Data extracted from a collection

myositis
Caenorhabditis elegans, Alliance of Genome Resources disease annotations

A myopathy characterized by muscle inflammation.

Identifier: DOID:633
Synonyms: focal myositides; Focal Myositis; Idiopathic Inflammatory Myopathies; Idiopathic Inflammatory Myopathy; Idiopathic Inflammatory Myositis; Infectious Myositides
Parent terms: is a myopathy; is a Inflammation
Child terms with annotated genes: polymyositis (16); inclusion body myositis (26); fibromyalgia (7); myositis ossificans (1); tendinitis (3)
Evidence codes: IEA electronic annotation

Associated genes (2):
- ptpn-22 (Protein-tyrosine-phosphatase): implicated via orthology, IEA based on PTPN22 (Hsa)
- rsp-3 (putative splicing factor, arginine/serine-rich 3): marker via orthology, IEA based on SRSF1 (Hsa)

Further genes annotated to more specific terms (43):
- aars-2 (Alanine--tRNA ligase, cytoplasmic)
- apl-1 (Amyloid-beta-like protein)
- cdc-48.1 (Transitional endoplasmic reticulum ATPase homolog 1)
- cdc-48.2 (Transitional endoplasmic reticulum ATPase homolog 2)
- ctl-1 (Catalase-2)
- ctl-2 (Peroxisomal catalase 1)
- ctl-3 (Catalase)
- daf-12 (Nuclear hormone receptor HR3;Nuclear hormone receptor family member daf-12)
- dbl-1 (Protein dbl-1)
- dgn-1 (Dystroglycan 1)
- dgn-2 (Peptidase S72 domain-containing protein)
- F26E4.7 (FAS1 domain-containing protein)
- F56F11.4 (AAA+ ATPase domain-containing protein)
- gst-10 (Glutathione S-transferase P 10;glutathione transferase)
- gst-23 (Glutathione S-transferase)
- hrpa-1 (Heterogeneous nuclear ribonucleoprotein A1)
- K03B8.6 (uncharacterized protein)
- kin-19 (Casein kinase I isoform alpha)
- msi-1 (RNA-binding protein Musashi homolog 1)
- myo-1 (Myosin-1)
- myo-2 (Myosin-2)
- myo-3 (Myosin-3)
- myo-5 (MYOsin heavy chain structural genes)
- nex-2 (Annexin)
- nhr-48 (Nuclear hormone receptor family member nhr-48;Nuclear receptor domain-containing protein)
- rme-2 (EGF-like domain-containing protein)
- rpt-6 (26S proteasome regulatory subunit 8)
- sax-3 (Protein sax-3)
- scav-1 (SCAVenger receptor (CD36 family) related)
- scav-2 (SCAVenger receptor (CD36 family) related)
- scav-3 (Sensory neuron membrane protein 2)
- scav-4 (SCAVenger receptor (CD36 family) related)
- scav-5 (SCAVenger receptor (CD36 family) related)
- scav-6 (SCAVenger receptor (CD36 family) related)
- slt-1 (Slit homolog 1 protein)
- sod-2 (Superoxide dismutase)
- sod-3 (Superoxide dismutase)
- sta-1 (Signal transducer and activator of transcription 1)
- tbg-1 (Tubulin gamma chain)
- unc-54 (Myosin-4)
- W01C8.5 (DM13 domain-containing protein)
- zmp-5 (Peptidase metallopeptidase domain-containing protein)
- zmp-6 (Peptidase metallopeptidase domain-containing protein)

Exercise instructions:
Return all of the data above exactly, leaving out no line.

Task answer:
myositis
Caenorhabditis elegans, Alliance of Genome Resources disease annotations

A myopathy characterized by muscle inflammation.

Identifier: DOID:633
Synonyms: focal myositides; Focal Myositis; Idiopathic Inflammatory Myopathies; Idiopathic Inflammatory Myopathy; Idiopathic Inflammatory Myositis; Infectious Myositides
Parent terms: is a myopathy; is a Inflammation
Child terms with annotated genes: polymyositis (16); inclusion body myositis (26); fibromyalgia (7); myositis ossificans (1); tendinitis (3)
Evidence codes: IEA electronic annotation

Associated genes (2):
- ptpn-22 (Protein-tyrosine-phosphatase): implicated via orthology, IEA based on PTPN22 (Hsa)
- rsp-3 (putative splicing factor, arginine/serine-rich 3): marker via orthology, IEA based on SRSF1 (Hsa)

Further genes annotated to more specific terms (43):
- aars-2 (Alanine--tRNA ligase, cytoplasmic)
- apl-1 (Amyloid-beta-like protein)
- cdc-48.1 (Transitional endoplasmic reticulum ATPase homolog 1)
- cdc-48.2 (Transitional endoplasmic reticulum ATPase homolog 2)
- ctl-1 (Catalase-2)
- ctl-2 (Peroxisomal catalase 1)
- ctl-3 (Catalase)
- daf-12 (Nuclear hormone receptor HR3;Nuclear hormone receptor family member daf-12)
- dbl-1 (Protein dbl-1)
- dgn-1 (Dystroglycan 1)
- dgn-2 (Peptidase S72 domain-containing protein)
- F26E4.7 (FAS1 domain-containing protein)
- F56F11.4 (AAA+ ATPase domain-containing protein)
- gst-10 (Glutathione S-transferase P 10;glutathione transferase)
- gst-23 (Glutathione S-transferase)
- hrpa-1 (Heterogeneous nuclear ribonucleoprotein A1)
- K03B8.6 (uncharacterized protein)
- kin-19 (Casein kinase I isoform alpha)
- msi-1 (RNA-binding protein Musashi homolog 1)
- myo-1 (Myosin-1)
- myo-2 (Myosin-2)
- myo-3 (Myosin-3)
- myo-5 (MYOsin heavy chain structural genes)
- nex-2 (Annexin)
- nhr-48 (Nuclear hormone receptor family member nhr-48;Nuclear receptor domain-containing protein)
- rme-2 (EGF-like domain-containing protein)
- rpt-6 (26S proteasome regulatory subunit 8)
- sax-3 (Protein sax-3)
- scav-1 (SCAVenger receptor (CD36 family) related)
- scav-2 (SCAVenger receptor (CD36 family) related)
- scav-3 (Sensory neuron membrane protein 2)
- scav-4 (SCAVenger receptor (CD36 family) related)
- scav-5 (SCAVenger receptor (CD36 family) related)
- scav-6 (SCAVenger receptor (CD36 family) related)
- slt-1 (Slit homolog 1 protein)
- sod-2 (Superoxide dismutase)
- sod-3 (Superoxide dismutase)
- sta-1 (Signal transducer and activator of transcription 1)
- tbg-1 (Tubulin gamma chain)
- unc-54 (Myosin-4)
- W01C8.5 (DM13 domain-containing protein)
- zmp-5 (Peptidase metallopeptidase domain-containing protein)
- zmp-6 (Peptidase metallopeptidase domain-containing protein)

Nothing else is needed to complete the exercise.